**Assignment**
Only the lines of the data holding the string "sapiens" need to be returned.

==== Supplied material ====

Organism: Danio rerio
Source: FishEnrichr library GO Biological Process GeneRIF
Set type: genes linked to the term through PubMed papers that mention both

Genes (10):
- pcdh19 (protocadherin 19)
- cxcl12a (C-X-C motif chemokine ligand 12a)
- hspb1 (heat shock protein family B (small) member 1)
- pknox1.1 (pbx/knotted 1 homeobox 1.1)
- cdh6 (cadherin 6)
- prickle1b (prickle homolog 1b)
- rest (RE1-silencing transcription factor)
- pcdh17 (protocadherin 17)
- foxa2 (forkhead box A2)
- scrib (scribble planar cell polarity protein)

Gene set: facial nucleus development (GO:0021754)
Relations of Homo sapiens SZRD1 in curated interaction databases, through Pathway Commons

SZRD1 interacts with CCAR1 (IntAct/BioGRID) [PMID 30021884]; EHD4 (BioGRID) [PMID 22863883]; ELAVL1 (BioGRID) [PMID 19322201]; ENO1 (BioGRID) [PMID 22658674]; HNRNPH1 (BioGRID) [PMID 26760575]; MOV10 (BioGRID) [PMID 22658674]; MTMR2 (BioGRID) [PMID 22863883]; MYC (BioGRID) [PMID 35013218]; NT5C2 (BioGRID) [PMID 22863883]; NXF1 (BioGRID) [PMID 22658674]; P3H1 (BioGRID) [PMID 22863883]; SRP14 (BioGRID) [PMID 22863883]; SRP9 (BioGRID) [PMID 22863883]; STRAP (IntAct/BioGRID) [PMID 26496610, 28514442, 29395067, 32296183, 33961781]; TOM1L2 (IntAct/BioGRID) [PMID 28514442, 33961781]; TRIM25 (BioGRID) [PMID 29117863]; TRIM67 (BioGRID) [PMID 36215168]; UPF1 (BioGRID) [PMID 33961781]; ZPR1 (BioGRID) [PMID 22863883]; ZRANB1 (BioGRID) [PMID 35944360].
Gene set: H3K9me3 Rectal Smooth Muscle
Species: Homo sapiens
Database: Enrichr library Epigenomics Roadmap HM ChIP-seq
Set type: genes marked by a histone modification in a cell type, from ChIP-seq
Resource: http://www.roadmapepigenomics.org/

Genes (231):
TAL1, NPBWR1, FHL1, NSDHL, MIR9-1, CRH, NTN3, TMEM59L, PCDHB3, DEFB119, ACHE, ZCWPW2, ADAMTS20, MT2A, LONRF3, PENK, GPR101, DPP6, OR10H3, FAM47A, KRT32, LRRC3B, RXFP3, GRHL2, CDX4,
PRR23B, PRSS3P2, CETN2, HPCA, PTH2, ERG, IL36B, SLITRK2, KLK1, GRIN3A, UCP1, ACOXL, MIR9-2HG, FZD9, COL4A3, RNF130, DCAF4L1, EMD, PRR23C, HOXC13, TCHH, WNT6, BGN, SNURF, SLC10A4,
PRSS38, RAET1L, P2RX5, COL2A1, OR5B3, PDZD4, PRSS1, CDC27, PCDHA1, LYPD5, OTOP2, TBX4, HYDIN, CDA, PASD1, OTUD5, KLHL34, SFRP2, SIX3, BPIFA2, G6PD, DCAF8L2, ZNF506, EVX2, DCAF8L1,
OR1F2P, FANK1, GATA1, EVX1, TMEFF2, ZIC3, RPA2, DCAF12L2, HOXD3, FTX, CSTF2, BCOR, ESRP1, OR2AT4, RAET1G, PCDHA7, SLC32A1, RPS6KA3, AGTR1, GPR6, OLIG3, IZUMO1, ZNF735, OR2L13, PRDM14,
TLX2, FERD3L, YIPF6, GABRQ, DCAF4L2, OR1F1, HOXC10, RAET1E, BDNF, HTR1B, GAD1, KCNG2, BARX1, ZDHHC9, PCP4L1, GPR25, SYCP1, AMN, SNX16, FAM47B, POMC, KLHL35, CYYR1, PRPS2, EGR4,
PAPOLB, GNL3L, RAPGEF5, ZNF722, CORO2B, SHOX2, HTR2C, IDS, RAX, XCR1, OGT, DGKZ, HPCAL4, SLC25A5, PABPC5, TARM1, HOXD12, GPR50, PCDHA9, PCDHA10, ADRB1, MAP7D2, MIR127, MYOD1, TEX14,
CLDN3, ARHGAP39, ZNF280B, DCAF4, SLC46A2, SLC35A2, EMX2OS, ABCC8, KCNG3, SEL1L2, TDRD5, HTR1A, PIEZO2, SCRT1, PRSS3, PIGA, GALNT9, OR9G1, RANBP17, HPSE2, FAM135B, GLB1L3, RBM10, ZNF486, FOXD3,
PRDM7, DRD5, TLX1, SGCZ, SUB1, FAAH, PRSS2, RBM3, KCNH4, CCDC166, SOX17, LRG1, MT1X, TBX20, FAM47C, NEUROD1, FBLL1, FAM47DP, LHX1, MEIS2, ZNF679, SOX3, GHSR, DCAF12L1, SLC6A18,
UNC13A, TRPC5, ELAVL2, GPR143, GJD2, NEFH, EGFL6, ACTL6B, NDUFB11, TOX2, GSX2, C1QL4, OR10H4, PRDM9, PCDHB1, NOS1, MAN2A1, RASGEF1A, RAD51C, CNPY1, PNMA2, NUP62CL, CACNG4, PRR23A, UBE2QL1,
CARTPT, COL4A4, TEKT4, VANGL1, DGKK, CACNA1B
Organism: Homo sapiens
Source: miEAA, GO Annotations indirect mature

microRNAs (670):
hsa-let-7b-5p, hsa-miR-1-3p, hsa-miR-100-3p, hsa-miR-100-5p, hsa-miR-101-3p, hsa-miR-101-5p, hsa-miR-106a-3p, hsa-miR-106a-5p, hsa-miR-106b-5p, hsa-miR-10a-5p, hsa-miR-1182, hsa-miR-1197, hsa-miR-1207-5p, hsa-miR-122-5p, hsa-miR-122b-5p, hsa-miR-1233-5p, hsa-miR-1234-3p, hsa-miR-1236-3p, hsa-miR-1237-3p, hsa-miR-1237-5p, hsa-miR-124-3p, hsa-miR-1247-3p, hsa-miR-1248, hsa-miR-1249-5p, hsa-miR-1253,
hsa-miR-125a-5p, hsa-miR-125b-2-3p, hsa-miR-125b-5p, hsa-miR-1264, hsa-miR-1267, hsa-miR-1273h-5p, hsa-miR-1277-5p, hsa-miR-1279, hsa-miR-128-3p, hsa-miR-1281, hsa-miR-1282, hsa-miR-129-5p, hsa-miR-1296-3p, hsa-miR-1303, hsa-miR-1306-5p, hsa-miR-130a-3p, hsa-miR-130b-3p, hsa-miR-130b-5p, hsa-miR-1321, hsa-miR-136-5p, hsa-miR-141-5p, hsa-miR-142-3p, hsa-miR-143-5p, hsa-miR-1470, hsa-miR-148a-5p,
hsa-miR-148b-3p, hsa-miR-148b-5p, hsa-miR-149-3p, hsa-miR-149-5p, hsa-miR-150-5p, hsa-miR-153-5p, hsa-miR-1539, hsa-miR-154-5p, hsa-miR-155-5p, hsa-miR-15a-5p, hsa-miR-15b-5p, hsa-miR-16-1-3p, hsa-miR-16-5p, hsa-miR-17-5p, hsa-miR-181a-5p, hsa-miR-181b-5p, hsa-miR-181c-5p, hsa-miR-181d-5p, hsa-miR-1825, hsa-miR-1827, hsa-miR-185-3p, hsa-miR-185-5p, hsa-miR-186-3p, hsa-miR-186-5p, hsa-miR-188-5p,
hsa-miR-18a-5p, hsa-miR-1908-5p, hsa-miR-1909-3p, hsa-miR-190a-3p, hsa-miR-190a-5p, hsa-miR-190b-5p, hsa-miR-1910-3p, hsa-miR-1914-5p, hsa-miR-192-5p, hsa-miR-193b-3p, hsa-miR-194-5p, hsa-miR-195-5p, hsa-miR-196a-5p, hsa-miR-197-3p, hsa-miR-1976, hsa-miR-19b-3p, hsa-miR-203a-3p, hsa-miR-204-5p, hsa-miR-205-5p, hsa-miR-208a-5p, hsa-miR-208b-5p, hsa-miR-20a-3p, hsa-miR-20a-5p, hsa-miR-20b-3p, hsa-miR-20b-5p,
hsa-miR-21-5p, hsa-miR-211-5p, hsa-miR-2110, hsa-miR-2114-5p, hsa-miR-2116-5p, hsa-miR-2117, hsa-miR-212-5p, hsa-miR-215-5p, hsa-miR-218-5p, hsa-miR-221-5p, hsa-miR-222-5p, hsa-miR-223-5p, hsa-miR-224-3p, hsa-miR-2278, hsa-miR-23b-3p, hsa-miR-24-3p, hsa-miR-2467-3p, hsa-miR-25-3p, hsa-miR-25-5p, hsa-miR-2681-5p, hsa-miR-26a-5p, hsa-miR-26b-3p, hsa-miR-26b-5p, hsa-miR-27a-3p, hsa-miR-27a-5p,
hsa-miR-27b-3p, hsa-miR-27b-5p, hsa-miR-28-5p, hsa-miR-2909, hsa-miR-296-3p, hsa-miR-298, hsa-miR-299-3p, hsa-miR-29a-3p, hsa-miR-29b-3p, hsa-miR-29c-3p, hsa-miR-301a-3p, hsa-miR-301b-3p, hsa-miR-302a-3p, hsa-miR-302a-5p, hsa-miR-302b-3p, hsa-miR-302b-5p, hsa-miR-302c-3p, hsa-miR-302d-3p, hsa-miR-302d-5p, hsa-miR-302e, hsa-miR-3064-3p, hsa-miR-3074-5p, hsa-miR-30a-5p, hsa-miR-30b-3p, hsa-miR-30b-5p,
hsa-miR-30c-1-3p, hsa-miR-30c-2-3p, hsa-miR-30c-5p, hsa-miR-30d-5p, hsa-miR-30e-5p, hsa-miR-31-5p, hsa-miR-3115, hsa-miR-3117-5p, hsa-miR-3121-3p, hsa-miR-3121-5p, hsa-miR-3122, hsa-miR-3124-3p, hsa-miR-3125, hsa-miR-3127-3p, hsa-miR-3130-3p, hsa-miR-3134, hsa-miR-3135b, hsa-miR-3139, hsa-miR-3148, hsa-miR-3149, hsa-miR-3154, hsa-miR-3155a, hsa-miR-3155b, hsa-miR-3156-5p, hsa-miR-3157-3p,
hsa-miR-3158-3p, hsa-miR-3158-5p, hsa-miR-3160-3p, hsa-miR-3160-5p, hsa-miR-3162-5p, hsa-miR-3163, hsa-miR-3180, hsa-miR-3180-3p, hsa-miR-3187-3p, hsa-miR-3189-3p, hsa-miR-3190-3p, hsa-miR-3191-3p, hsa-miR-3193, hsa-miR-3196, hsa-miR-32-5p, hsa-miR-3201, hsa-miR-3202, hsa-miR-320a-3p, hsa-miR-320b, hsa-miR-320c, hsa-miR-320d, hsa-miR-320e, hsa-miR-323a-3p, hsa-miR-324-3p, hsa-miR-328-3p,
hsa-miR-329-3p, hsa-miR-335-5p, hsa-miR-338-5p, hsa-miR-339-5p, hsa-miR-33a-3p, hsa-miR-33a-5p, hsa-miR-33b-5p, hsa-miR-346, hsa-miR-34a-5p, hsa-miR-34c-5p, hsa-miR-3529-3p, hsa-miR-3606-3p, hsa-miR-361-3p, hsa-miR-361-5p, hsa-miR-3612, hsa-miR-3614-5p, hsa-miR-3617-3p, hsa-miR-362-3p, hsa-miR-363-3p, hsa-miR-3646, hsa-miR-3650, hsa-miR-3652, hsa-miR-3662, hsa-miR-3663-5p, hsa-miR-3664-3p,
hsa-miR-3666, hsa-miR-3667-3p, hsa-miR-367-3p, hsa-miR-367-5p, hsa-miR-3670, hsa-miR-3671, hsa-miR-3672, hsa-miR-3675-5p, hsa-miR-3679-3p, hsa-miR-3680-3p, hsa-miR-3688-5p, hsa-miR-3689a-3p, hsa-miR-3689b-3p, hsa-miR-3689c, hsa-miR-369-3p, hsa-miR-3692-3p, hsa-miR-3714, hsa-miR-372-3p, hsa-miR-373-3p, hsa-miR-374a-3p, hsa-miR-374a-5p, hsa-miR-374b-5p, hsa-miR-375-3p, hsa-miR-376a-2-5p, hsa-miR-376a-5p,
hsa-miR-377-5p, hsa-miR-3912-5p, hsa-miR-3913-5p, hsa-miR-3916, hsa-miR-3926, hsa-miR-3929, hsa-miR-3934-3p, hsa-miR-3938, hsa-miR-3941, hsa-miR-3944-5p, hsa-miR-3945, hsa-miR-3973, hsa-miR-3974, hsa-miR-410-3p, hsa-miR-411-5p, hsa-miR-421, hsa-miR-4251, hsa-miR-4252, hsa-miR-4253, hsa-miR-4257, hsa-miR-4258, hsa-miR-4265, hsa-miR-4266, hsa-miR-4269, hsa-miR-4270,
hsa-miR-4271, hsa-miR-4277, hsa-miR-4279, hsa-miR-4280, hsa-miR-4282, hsa-miR-4283, hsa-miR-4287, hsa-miR-4289, hsa-miR-4290, hsa-miR-4295, hsa-miR-4296, hsa-miR-4310, hsa-miR-4312, hsa-miR-4318, hsa-miR-4322, hsa-miR-4328, hsa-miR-433-5p, hsa-miR-4422, hsa-miR-4423-5p, hsa-miR-4428, hsa-miR-4429, hsa-miR-4430, hsa-miR-4433a-3p, hsa-miR-4435, hsa-miR-4436a,
hsa-miR-4438, hsa-miR-4441, hsa-miR-4446-5p, hsa-miR-4450, hsa-miR-4469, hsa-miR-4475, hsa-miR-4478, hsa-miR-4480, hsa-miR-4481, hsa-miR-4485-3p, hsa-miR-4487, hsa-miR-4488, hsa-miR-4493, hsa-miR-449a, hsa-miR-449b-3p, hsa-miR-449b-5p, hsa-miR-4503, hsa-miR-450a-1-3p, hsa-miR-450a-5p, hsa-miR-450b-5p, hsa-miR-4514, hsa-miR-452-3p, hsa-miR-4524a-3p, hsa-miR-4524b-3p, hsa-miR-4528,
hsa-miR-4533, hsa-miR-4537, hsa-miR-454-3p, hsa-miR-454-5p, hsa-miR-455-3p, hsa-miR-4638-5p, hsa-miR-4643, hsa-miR-4649-3p, hsa-miR-4659a-3p, hsa-miR-4659a-5p, hsa-miR-4659b-3p, hsa-miR-4659b-5p, hsa-miR-466, hsa-miR-4662a-5p, hsa-miR-4667-3p, hsa-miR-4668-3p, hsa-miR-4668-5p, hsa-miR-4672, hsa-miR-4675, hsa-miR-4677-3p, hsa-miR-4679, hsa-miR-4683, hsa-miR-4685-3p, hsa-miR-4690-5p, hsa-miR-4691-5p,
hsa-miR-4692, hsa-miR-4693-5p, hsa-miR-4695-5p, hsa-miR-4697-5p, hsa-miR-4699-5p, hsa-miR-4700-3p, hsa-miR-4701-5p, hsa-miR-4705, hsa-miR-4706, hsa-miR-4714-3p, hsa-miR-4715-3p, hsa-miR-4716-5p, hsa-miR-4718, hsa-miR-4722-5p, hsa-miR-4724-3p, hsa-miR-4725-3p, hsa-miR-4728-5p, hsa-miR-4729, hsa-miR-4731-3p, hsa-miR-4731-5p, hsa-miR-4733-5p, hsa-miR-4738-3p, hsa-miR-4738-5p, hsa-miR-4739, hsa-miR-4741,
hsa-miR-4743-3p, hsa-miR-4745-5p, hsa-miR-4746-3p, hsa-miR-4747-5p, hsa-miR-4749-5p, hsa-miR-4753-3p, hsa-miR-4755-3p, hsa-miR-4755-5p, hsa-miR-4756-5p, hsa-miR-4763-3p, hsa-miR-4764-5p, hsa-miR-4768-3p, hsa-miR-4768-5p, hsa-miR-4776-3p, hsa-miR-4778-3p, hsa-miR-4778-5p, hsa-miR-4781-3p, hsa-miR-4786-5p, hsa-miR-4789-3p, hsa-miR-4789-5p, hsa-miR-4791, hsa-miR-4793-3p, hsa-miR-4793-5p, hsa-miR-4794, hsa-miR-4799-5p,
hsa-miR-4801, hsa-miR-484, hsa-miR-485-5p, hsa-miR-491-5p, hsa-miR-493-3p, hsa-miR-494-3p, hsa-miR-497-3p, hsa-miR-5000-3p, hsa-miR-5004-5p, hsa-miR-5007-5p, hsa-miR-500b-3p, hsa-miR-5011-5p, hsa-miR-503-5p, hsa-miR-504-3p, hsa-miR-505-3p, hsa-miR-507, hsa-miR-508-5p, hsa-miR-5088-3p, hsa-miR-5089-5p, hsa-miR-5093, hsa-miR-510-3p, hsa-miR-510-5p, hsa-miR-511-3p, hsa-miR-512-3p, hsa-miR-512-5p,
hsa-miR-513a-3p, hsa-miR-513c-3p, hsa-miR-5186, hsa-miR-5193, hsa-miR-5196-3p, hsa-miR-5196-5p, hsa-miR-5197-5p, hsa-miR-519d-3p, hsa-miR-520a-3p, hsa-miR-520b-3p, hsa-miR-520c-3p, hsa-miR-520d-3p, hsa-miR-520e-3p, hsa-miR-520g-3p, hsa-miR-520h, hsa-miR-522-3p, hsa-miR-526b-3p, hsa-miR-539-5p, hsa-miR-542-5p, hsa-miR-548aa, hsa-miR-548ap-3p, hsa-miR-548as-3p, hsa-miR-548at-3p, hsa-miR-548au-3p, hsa-miR-548ay-3p,
hsa-miR-548az-5p, hsa-miR-548c-3p, hsa-miR-548e-5p, hsa-miR-548l, hsa-miR-548n, hsa-miR-548s, hsa-miR-548t-3p, hsa-miR-548t-5p, hsa-miR-557, hsa-miR-558, hsa-miR-5582-5p, hsa-miR-5584-5p, hsa-miR-5588-3p, hsa-miR-5589-5p, hsa-miR-5590-5p, hsa-miR-5680, hsa-miR-5682, hsa-miR-5683, hsa-miR-5684, hsa-miR-5690, hsa-miR-5692b, hsa-miR-5692c, hsa-miR-5694, hsa-miR-5707, hsa-miR-580-3p,
hsa-miR-582-3p, hsa-miR-582-5p, hsa-miR-588, hsa-miR-592, hsa-miR-597-5p, hsa-miR-600, hsa-miR-603, hsa-miR-605-3p, hsa-miR-605-5p, hsa-miR-606, hsa-miR-6068, hsa-miR-607, hsa-miR-6072, hsa-miR-6077, hsa-miR-6079, hsa-miR-6086, hsa-miR-6089, hsa-miR-6131, hsa-miR-6132, hsa-miR-6134, hsa-miR-615-3p, hsa-miR-619-5p, hsa-miR-623, hsa-miR-624-3p, hsa-miR-627-3p,
hsa-miR-627-5p, hsa-miR-637, hsa-miR-642a-5p, hsa-miR-642b-5p, hsa-miR-6499-3p, hsa-miR-650, hsa-miR-6500-3p, hsa-miR-6501-3p, hsa-miR-6501-5p, hsa-miR-6502-3p, hsa-miR-6504-3p, hsa-miR-6506-5p, hsa-miR-6507-3p, hsa-miR-6510-5p, hsa-miR-6511a-5p, hsa-miR-6512-3p, hsa-miR-6513-5p, hsa-miR-6516-3p, hsa-miR-6516-5p, hsa-miR-658, hsa-miR-660-3p, hsa-miR-663a, hsa-miR-664a-5p, hsa-miR-665, hsa-miR-670-3p,
hsa-miR-670-5p, hsa-miR-6715b-5p, hsa-miR-6716-3p, hsa-miR-6720-5p, hsa-miR-6721-5p, hsa-miR-6722-3p, hsa-miR-6734-3p, hsa-miR-6741-3p, hsa-miR-6749-3p, hsa-miR-6750-5p, hsa-miR-6751-5p, hsa-miR-6752-3p, hsa-miR-6752-5p, hsa-miR-6753-5p, hsa-miR-6754-5p, hsa-miR-6756-3p, hsa-miR-6768-5p, hsa-miR-6770-5p, hsa-miR-6777-5p, hsa-miR-6778-3p, hsa-miR-6778-5p, hsa-miR-6779-5p, hsa-miR-6780a-5p, hsa-miR-6780b-5p, hsa-miR-6782-3p,
hsa-miR-6783-5p, hsa-miR-6785-5p, hsa-miR-6787-5p, hsa-miR-6788-5p, hsa-miR-6790-3p, hsa-miR-6792-3p, hsa-miR-6795-3p, hsa-miR-6797-5p, hsa-miR-6799-5p, hsa-miR-6803-5p, hsa-miR-6807-5p, hsa-miR-6808-5p, hsa-miR-6809-3p, hsa-miR-6809-5p, hsa-miR-6814-5p, hsa-miR-6816-5p, hsa-miR-6817-3p, hsa-miR-6818-3p, hsa-miR-6818-5p, hsa-miR-6821-3p, hsa-miR-6821-5p, hsa-miR-6822-5p, hsa-miR-6823-5p, hsa-miR-6826-3p, hsa-miR-6832-3p,
hsa-miR-6832-5p, hsa-miR-6833-3p, hsa-miR-6835-5p, hsa-miR-6836-5p, hsa-miR-6840-3p, hsa-miR-6840-5p, hsa-miR-6842-5p, hsa-miR-6843-3p, hsa-miR-6844, hsa-miR-6845-3p, hsa-miR-6846-5p, hsa-miR-6847-3p, hsa-miR-6848-3p, hsa-miR-6848-5p, hsa-miR-6849-3p, hsa-miR-6853-5p, hsa-miR-6854-5p, hsa-miR-6857-5p, hsa-miR-6859-5p, hsa-miR-6862-5p, hsa-miR-6864-3p, hsa-miR-6866-3p, hsa-miR-6867-3p, hsa-miR-6867-5p, hsa-miR-6868-3p,
hsa-miR-6871-3p, hsa-miR-6872-3p, hsa-miR-6873-3p, hsa-miR-6873-5p, hsa-miR-6874-3p, hsa-miR-6875-3p, hsa-miR-6881-5p, hsa-miR-6882-5p, hsa-miR-6883-3p, hsa-miR-6883-5p, hsa-miR-6884-5p, hsa-miR-6888-3p, hsa-miR-6888-5p, hsa-miR-6889-5p, hsa-miR-6890-5p, hsa-miR-6891-3p, hsa-miR-6893-5p, hsa-miR-6894-5p, hsa-miR-7-5p, hsa-miR-708-5p, hsa-miR-7106-3p, hsa-miR-7106-5p, hsa-miR-7107-5p, hsa-miR-7110-3p, hsa-miR-7110-5p,
hsa-miR-7113-3p, hsa-miR-7113-5p, hsa-miR-7151-3p, hsa-miR-7151-5p, hsa-miR-7152-5p, hsa-miR-7154-3p, hsa-miR-7157-5p, hsa-miR-7160-5p, hsa-miR-7161-3p, hsa-miR-744-3p, hsa-miR-744-5p, hsa-miR-7515, hsa-miR-766-3p, hsa-miR-769-5p, hsa-miR-7703, hsa-miR-7845-5p, hsa-miR-7850-5p, hsa-miR-7856-5p, hsa-miR-7977, hsa-miR-8057, hsa-miR-8073, hsa-miR-8075, hsa-miR-8485, hsa-miR-874-3p, hsa-miR-877-3p,
hsa-miR-887-5p, hsa-miR-890, hsa-miR-891a-3p, hsa-miR-892a, hsa-miR-924, hsa-miR-92a-3p, hsa-miR-92b-3p, hsa-miR-92b-5p, hsa-miR-93-5p, hsa-miR-936, hsa-miR-940, hsa-miR-942-5p, hsa-miR-95-3p, hsa-miR-95-5p, hsa-miR-9500, hsa-miR-98-5p, hsa-miR-99a-3p, hsa-miR-99a-5p, hsa-miR-99b-3p, hsa-miR-99b-5p

microRNA set: phosphatase activity (GO:0016791)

====

**Finished task**
Relations of Homo sapiens SZRD1 in curated interaction databases, through Pathway Commons
Species: Homo sapiens
Organism: Homo sapiens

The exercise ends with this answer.